* [EXERCISE]:
Keeping every word intact, reproduce all of the records.

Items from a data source
"""

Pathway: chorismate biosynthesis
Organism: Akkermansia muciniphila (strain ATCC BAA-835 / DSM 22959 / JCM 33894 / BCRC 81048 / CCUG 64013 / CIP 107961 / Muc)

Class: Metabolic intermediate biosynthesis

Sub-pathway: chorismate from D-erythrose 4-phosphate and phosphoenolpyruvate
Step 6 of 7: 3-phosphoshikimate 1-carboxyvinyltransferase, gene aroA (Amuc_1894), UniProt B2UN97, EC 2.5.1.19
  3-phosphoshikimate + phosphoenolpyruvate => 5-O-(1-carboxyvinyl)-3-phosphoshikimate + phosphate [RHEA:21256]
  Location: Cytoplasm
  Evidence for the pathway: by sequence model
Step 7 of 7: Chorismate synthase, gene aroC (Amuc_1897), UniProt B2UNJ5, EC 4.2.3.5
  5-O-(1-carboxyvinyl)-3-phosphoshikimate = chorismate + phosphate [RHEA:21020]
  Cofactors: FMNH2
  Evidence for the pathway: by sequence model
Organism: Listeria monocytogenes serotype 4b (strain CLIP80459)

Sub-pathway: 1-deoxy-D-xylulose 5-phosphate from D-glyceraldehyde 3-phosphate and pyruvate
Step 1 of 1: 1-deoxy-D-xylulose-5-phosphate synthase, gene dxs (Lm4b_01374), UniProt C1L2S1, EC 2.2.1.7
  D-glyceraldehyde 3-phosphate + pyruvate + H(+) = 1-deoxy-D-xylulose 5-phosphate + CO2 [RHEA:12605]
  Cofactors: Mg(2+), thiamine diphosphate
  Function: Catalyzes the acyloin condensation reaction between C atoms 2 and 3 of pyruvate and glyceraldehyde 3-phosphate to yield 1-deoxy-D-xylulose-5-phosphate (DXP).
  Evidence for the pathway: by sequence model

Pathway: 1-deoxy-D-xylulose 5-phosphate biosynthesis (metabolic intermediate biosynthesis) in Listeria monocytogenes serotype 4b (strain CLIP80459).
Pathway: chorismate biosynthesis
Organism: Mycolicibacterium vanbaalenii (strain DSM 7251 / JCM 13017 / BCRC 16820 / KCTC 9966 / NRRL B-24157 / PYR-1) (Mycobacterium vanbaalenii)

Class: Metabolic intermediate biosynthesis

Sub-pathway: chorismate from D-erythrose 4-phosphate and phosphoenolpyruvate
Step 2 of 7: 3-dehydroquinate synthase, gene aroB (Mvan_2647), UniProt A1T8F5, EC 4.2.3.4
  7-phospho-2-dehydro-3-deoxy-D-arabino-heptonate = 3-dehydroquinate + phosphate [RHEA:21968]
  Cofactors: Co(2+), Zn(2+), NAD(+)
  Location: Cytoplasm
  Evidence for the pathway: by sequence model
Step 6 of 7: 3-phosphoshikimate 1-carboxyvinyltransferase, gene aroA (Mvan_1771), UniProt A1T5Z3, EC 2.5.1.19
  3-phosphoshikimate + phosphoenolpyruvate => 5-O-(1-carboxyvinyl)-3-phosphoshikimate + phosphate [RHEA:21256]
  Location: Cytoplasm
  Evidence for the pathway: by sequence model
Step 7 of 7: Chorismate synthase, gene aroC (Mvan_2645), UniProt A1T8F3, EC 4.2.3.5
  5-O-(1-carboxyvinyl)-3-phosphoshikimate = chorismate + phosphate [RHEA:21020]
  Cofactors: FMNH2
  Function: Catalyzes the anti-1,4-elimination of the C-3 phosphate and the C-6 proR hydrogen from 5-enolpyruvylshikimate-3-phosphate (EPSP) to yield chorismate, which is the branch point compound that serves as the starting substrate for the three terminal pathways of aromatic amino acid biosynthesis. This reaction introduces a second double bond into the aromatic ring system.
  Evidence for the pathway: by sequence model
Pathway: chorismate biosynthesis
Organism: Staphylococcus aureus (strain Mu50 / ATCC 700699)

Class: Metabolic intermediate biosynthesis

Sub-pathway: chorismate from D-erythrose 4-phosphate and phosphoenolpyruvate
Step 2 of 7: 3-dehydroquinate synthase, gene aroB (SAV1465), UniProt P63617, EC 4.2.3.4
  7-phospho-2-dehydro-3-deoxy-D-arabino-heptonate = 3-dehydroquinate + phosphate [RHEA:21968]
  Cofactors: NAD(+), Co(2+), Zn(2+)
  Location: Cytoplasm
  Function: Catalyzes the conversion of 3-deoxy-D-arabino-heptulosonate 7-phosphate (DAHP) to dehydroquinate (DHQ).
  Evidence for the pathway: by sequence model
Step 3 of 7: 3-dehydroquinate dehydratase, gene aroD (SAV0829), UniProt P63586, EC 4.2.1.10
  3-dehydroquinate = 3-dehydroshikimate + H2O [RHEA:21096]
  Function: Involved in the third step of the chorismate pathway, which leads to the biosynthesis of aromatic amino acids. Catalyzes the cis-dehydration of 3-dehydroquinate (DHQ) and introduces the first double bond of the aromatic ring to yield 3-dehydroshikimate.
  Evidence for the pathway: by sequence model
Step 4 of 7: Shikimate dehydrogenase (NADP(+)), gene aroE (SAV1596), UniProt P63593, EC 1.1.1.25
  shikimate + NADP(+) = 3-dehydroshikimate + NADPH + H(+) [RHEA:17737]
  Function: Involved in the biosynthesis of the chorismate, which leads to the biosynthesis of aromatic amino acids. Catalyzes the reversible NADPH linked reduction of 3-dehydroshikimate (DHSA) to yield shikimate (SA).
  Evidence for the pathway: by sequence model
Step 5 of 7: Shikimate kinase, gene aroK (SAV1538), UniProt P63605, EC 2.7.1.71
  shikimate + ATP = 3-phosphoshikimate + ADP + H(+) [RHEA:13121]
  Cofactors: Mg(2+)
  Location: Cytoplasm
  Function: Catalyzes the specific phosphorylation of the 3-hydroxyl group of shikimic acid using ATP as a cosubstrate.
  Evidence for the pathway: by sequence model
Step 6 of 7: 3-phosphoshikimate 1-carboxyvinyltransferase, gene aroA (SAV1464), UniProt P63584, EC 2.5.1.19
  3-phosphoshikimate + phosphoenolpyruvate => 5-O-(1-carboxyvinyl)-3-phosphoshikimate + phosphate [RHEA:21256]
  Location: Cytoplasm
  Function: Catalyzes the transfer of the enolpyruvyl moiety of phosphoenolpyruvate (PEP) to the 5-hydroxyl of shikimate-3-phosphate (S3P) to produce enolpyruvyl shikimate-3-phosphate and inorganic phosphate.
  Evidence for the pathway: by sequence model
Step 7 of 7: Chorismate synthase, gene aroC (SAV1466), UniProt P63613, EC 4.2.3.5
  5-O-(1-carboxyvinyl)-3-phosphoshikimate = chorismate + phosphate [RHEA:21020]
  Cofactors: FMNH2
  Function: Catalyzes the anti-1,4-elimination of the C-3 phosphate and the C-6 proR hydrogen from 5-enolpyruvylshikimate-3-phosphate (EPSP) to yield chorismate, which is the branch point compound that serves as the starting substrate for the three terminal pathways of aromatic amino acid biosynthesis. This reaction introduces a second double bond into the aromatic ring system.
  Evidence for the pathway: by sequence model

"""

* [SOLUTION FOR THIS TASK]:
Pathway: chorismate biosynthesis
Organism: Akkermansia muciniphila (strain ATCC BAA-835 / DSM 22959 / JCM 33894 / BCRC 81048 / CCUG 64013 / CIP 107961 / Muc)

Class: Metabolic intermediate biosynthesis

Sub-pathway: chorismate from D-erythrose 4-phosphate and phosphoenolpyruvate
Step 6 of 7: 3-phosphoshikimate 1-carboxyvinyltransferase, gene aroA (Amuc_1894), UniProt B2UN97, EC 2.5.1.19
  3-phosphoshikimate + phosphoenolpyruvate => 5-O-(1-carboxyvinyl)-3-phosphoshikimate + phosphate [RHEA:21256]
  Location: Cytoplasm
  Evidence for the pathway: by sequence model
Step 7 of 7: Chorismate synthase, gene aroC (Amuc_1897), UniProt B2UNJ5, EC 4.2.3.5
  5-O-(1-carboxyvinyl)-3-phosphoshikimate = chorismate + phosphate [RHEA:21020]
  Cofactors: FMNH2
  Evidence for the pathway: by sequence model
Organism: Listeria monocytogenes serotype 4b (strain CLIP80459)

Sub-pathway: 1-deoxy-D-xylulose 5-phosphate from D-glyceraldehyde 3-phosphate and pyruvate
Step 1 of 1: 1-deoxy-D-xylulose-5-phosphate synthase, gene dxs (Lm4b_01374), UniProt C1L2S1, EC 2.2.1.7
  D-glyceraldehyde 3-phosphate + pyruvate + H(+) = 1-deoxy-D-xylulose 5-phosphate + CO2 [RHEA:12605]
  Cofactors: Mg(2+), thiamine diphosphate
  Function: Catalyzes the acyloin condensation reaction between C atoms 2 and 3 of pyruvate and glyceraldehyde 3-phosphate to yield 1-deoxy-D-xylulose-5-phosphate (DXP).
  Evidence for the pathway: by sequence model

Pathway: 1-deoxy-D-xylulose 5-phosphate biosynthesis (metabolic intermediate biosynthesis) in Listeria monocytogenes serotype 4b (strain CLIP80459).
Pathway: chorismate biosynthesis
Organism: Mycolicibacterium vanbaalenii (strain DSM 7251 / JCM 13017 / BCRC 16820 / KCTC 9966 / NRRL B-24157 / PYR-1) (Mycobacterium vanbaalenii)

Class: Metabolic intermediate biosynthesis

Sub-pathway: chorismate from D-erythrose 4-phosphate and phosphoenolpyruvate
Step 2 of 7: 3-dehydroquinate synthase, gene aroB (Mvan_2647), UniProt A1T8F5, EC 4.2.3.4
  7-phospho-2-dehydro-3-deoxy-D-arabino-heptonate = 3-dehydroquinate + phosphate [RHEA:21968]
  Cofactors: Co(2+), Zn(2+), NAD(+)
  Location: Cytoplasm
  Evidence for the pathway: by sequence model
Step 6 of 7: 3-phosphoshikimate 1-carboxyvinyltransferase, gene aroA (Mvan_1771), UniProt A1T5Z3, EC 2.5.1.19
  3-phosphoshikimate + phosphoenolpyruvate => 5-O-(1-carboxyvinyl)-3-phosphoshikimate + phosphate [RHEA:21256]
  Location: Cytoplasm
  Evidence for the pathway: by sequence model
Step 7 of 7: Chorismate synthase, gene aroC (Mvan_2645), UniProt A1T8F3, EC 4.2.3.5
  5-O-(1-carboxyvinyl)-3-phosphoshikimate = chorismate + phosphate [RHEA:21020]
  Cofactors: FMNH2
  Function: Catalyzes the anti-1,4-elimination of the C-3 phosphate and the C-6 proR hydrogen from 5-enolpyruvylshikimate-3-phosphate (EPSP) to yield chorismate, which is the branch point compound that serves as the starting substrate for the three terminal pathways of aromatic amino acid biosynthesis. This reaction introduces a second double bond into the aromatic ring system.
  Evidence for the pathway: by sequence model
Pathway: chorismate biosynthesis
Organism: Staphylococcus aureus (strain Mu50 / ATCC 700699)

Class: Metabolic intermediate biosynthesis

Sub-pathway: chorismate from D-erythrose 4-phosphate and phosphoenolpyruvate
Step 2 of 7: 3-dehydroquinate synthase, gene aroB (SAV1465), UniProt P63617, EC 4.2.3.4
  7-phospho-2-dehydro-3-deoxy-D-arabino-heptonate = 3-dehydroquinate + phosphate [RHEA:21968]
  Cofactors: NAD(+), Co(2+), Zn(2+)
  Location: Cytoplasm
  Function: Catalyzes the conversion of 3-deoxy-D-arabino-heptulosonate 7-phosphate (DAHP) to dehydroquinate (DHQ).
  Evidence for the pathway: by sequence model
Step 3 of 7: 3-dehydroquinate dehydratase, gene aroD (SAV0829), UniProt P63586, EC 4.2.1.10
  3-dehydroquinate = 3-dehydroshikimate + H2O [RHEA:21096]
  Function: Involved in the third step of the chorismate pathway, which leads to the biosynthesis of aromatic amino acids. Catalyzes the cis-dehydration of 3-dehydroquinate (DHQ) and introduces the first double bond of the aromatic ring to yield 3-dehydroshikimate.
  Evidence for the pathway: by sequence model
Step 4 of 7: Shikimate dehydrogenase (NADP(+)), gene aroE (SAV1596), UniProt P63593, EC 1.1.1.25
  shikimate + NADP(+) = 3-dehydroshikimate + NADPH + H(+) [RHEA:17737]
  Function: Involved in the biosynthesis of the chorismate, which leads to the biosynthesis of aromatic amino acids. Catalyzes the reversible NADPH linked reduction of 3-dehydroshikimate (DHSA) to yield shikimate (SA).
  Evidence for the pathway: by sequence model
Step 5 of 7: Shikimate kinase, gene aroK (SAV1538), UniProt P63605, EC 2.7.1.71
  shikimate + ATP = 3-phosphoshikimate + ADP + H(+) [RHEA:13121]
  Cofactors: Mg(2+)
  Location: Cytoplasm
  Function: Catalyzes the specific phosphorylation of the 3-hydroxyl group of shikimic acid using ATP as a cosubstrate.
  Evidence for the pathway: by sequence model
Step 6 of 7: 3-phosphoshikimate 1-carboxyvinyltransferase, gene aroA (SAV1464), UniProt P63584, EC 2.5.1.19
  3-phosphoshikimate + phosphoenolpyruvate => 5-O-(1-carboxyvinyl)-3-phosphoshikimate + phosphate [RHEA:21256]
  Location: Cytoplasm
  Function: Catalyzes the transfer of the enolpyruvyl moiety of phosphoenolpyruvate (PEP) to the 5-hydroxyl of shikimate-3-phosphate (S3P) to produce enolpyruvyl shikimate-3-phosphate and inorganic phosphate.
  Evidence for the pathway: by sequence model
Step 7 of 7: Chorismate synthase, gene aroC (SAV1466), UniProt P63613, EC 4.2.3.5
  5-O-(1-carboxyvinyl)-3-phosphoshikimate = chorismate + phosphate [RHEA:21020]
  Cofactors: FMNH2
  Function: Catalyzes the anti-1,4-elimination of the C-3 phosphate and the C-6 proR hydrogen from 5-enolpyruvylshikimate-3-phosphate (EPSP) to yield chorismate, which is the branch point compound that serves as the starting substrate for the three terminal pathways of aromatic amino acid biosynthesis. This reaction introduces a second double bond into the aromatic ring system.
  Evidence for the pathway: by sequence model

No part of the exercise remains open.